One of the most remarkable economic events of 2014 was the dramatic fall in global oil prices. Between 2010 and mid-2014 there was a long period of relative stability in the oil markets when the price of Brent crude hovered around $110 per barrel. However, since June 2014 the price has tumbled by almost half, and by the end of 2014 it was around $60 per barrel, its lowest level since 2009.
This process, which has been driven by rising output of shale oil in America and slumping demand elsewhere because of slow economic growth, has broadly been good news for oil consumers and bad news for producers. But what about its impact on younger and future generations?
Good news for young people?
A startling statistic to come out of this transition is that the fall in global oil prices is estimated to have created a net transfer worth somewhere in the region of $1.5 trillion a year from producers to consumers.
For the typical “man (or woman) in the street” this ought to be fantastic news, promising lower prices at the petrol pump and, eventually, for household fuel and other fuel-related costs, such as airline tickets (although lower prices will take a while to filter into these secondary costs, for various reasons).
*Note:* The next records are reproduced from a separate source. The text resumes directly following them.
Paper: PMC12011804
Source: Rummagene, which extracts columns of genes from supplementary tables. Genes are given as human symbols even where the study used another organism, and not in the table's order.

Column: fphys-16-1554877.nxml-TABLE_1-KLFs
Genes (18): KLF6, KLF7, KLF1, KLF4, KLF11, KLF13, KLF3, KLF14, KLF12, KLF15, KLF10, KLF17, KLF5, KLF18, KLF2, KLF9, KLF16, KLF8
Paper: PMC11333728
Source: Rummagene, which extracts columns of genes from supplementary tables. Genes are given as human symbols even where the study used another organism, and not in the table's order.

Column: 41598_2024_69302_MOESM1_ESM.docx-6-List_of_shared_key_genes_sKGs_from_PPI_network_based_on_different_topological_measures
Genes (10): CDC42, CXCL8, FN1, GOT2, IL1B, JUN, SCARB1, TLR2, TLR4, VIM

Column: 41598_2024_69302_MOESM1_ESM.docx-7-Table_S7_The_significant_prognostic_value_of_CpG_in_sKGs
Genes (8): CDC42, FN1, GOT2, IL1B, JUN, SCARB1, TLR2, VIM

Today’s young people should benefit from this in several ways. Previous IF research into the cost of living crisis facing young people has shown that they face a punishing combination of lower wages and higher expenditure on housing costs – including household fuel – than any other age group. Lower oil prices should make this easier for them to bear in the long run, putting more money in their pockets.
Even though young adults today are less likely to be drivers than in previous generations, they should still benefit indirectly from lower oil prices through lower inflation, as oil plays an important role in the price indices which are used to measure inflation.
Storm clouds on the horizon?
On the other hand, if low oil prices persist for a long time then that could have negative implications for future generations, for three reasons.
First, the biggest downside of low oil prices is that they encourage greater consumption. Petrol which is burned in cars generates nearly 11kg of carbon dioxide emissions per gallon, so if we all start driving more because of lower oil prices it could have a significant impact on global warming (especially if cheap oil brings regular car use within reach of millions of consumers in emerging markets like India for the first time). This will put future generations at greater risk of suffering environmental catastrophe, and will slow down the process of greening the global economy.
Second, a related problem is that cheaper oil is likely to make green alternatives to fossil fuels less economically viable. Experts have warned that the amount of public subsidy for technologies such as solar and wind energy will probably have to increase over the next few years because of the widening gap between the cost of generating a given unit of energy from them and the equivalent price of doing the same with oil. This is likely to retard the transition towards a low-carbon economy even more.
Third, many commentators have highlighted the geopolitical risks which accompany low oil prices. Many of the world’s biggest energy producers – including Russia, Venezuela and Iran – have repressive political regimes which could trigger dangerous social tensions if public spending falls and living standards begin to deteriorate. This will make the world a more dangerous place, potentially creating instability which future generations will have to grapple with.
Of course, nobody can predict the future – few commentators appear to have seen the recent fall in oil prices coming, for one thing. It’s possible that a renewed burst of growth in China, Japan or the Eurozone could swiftly reverse the recent downward trend, as could a fall in supply in America if low prices make large numbers of shale producers go bankrupt. However, for the moment low oil prices look like they are here to stay, which could be a mixed blessing for younger and future generations.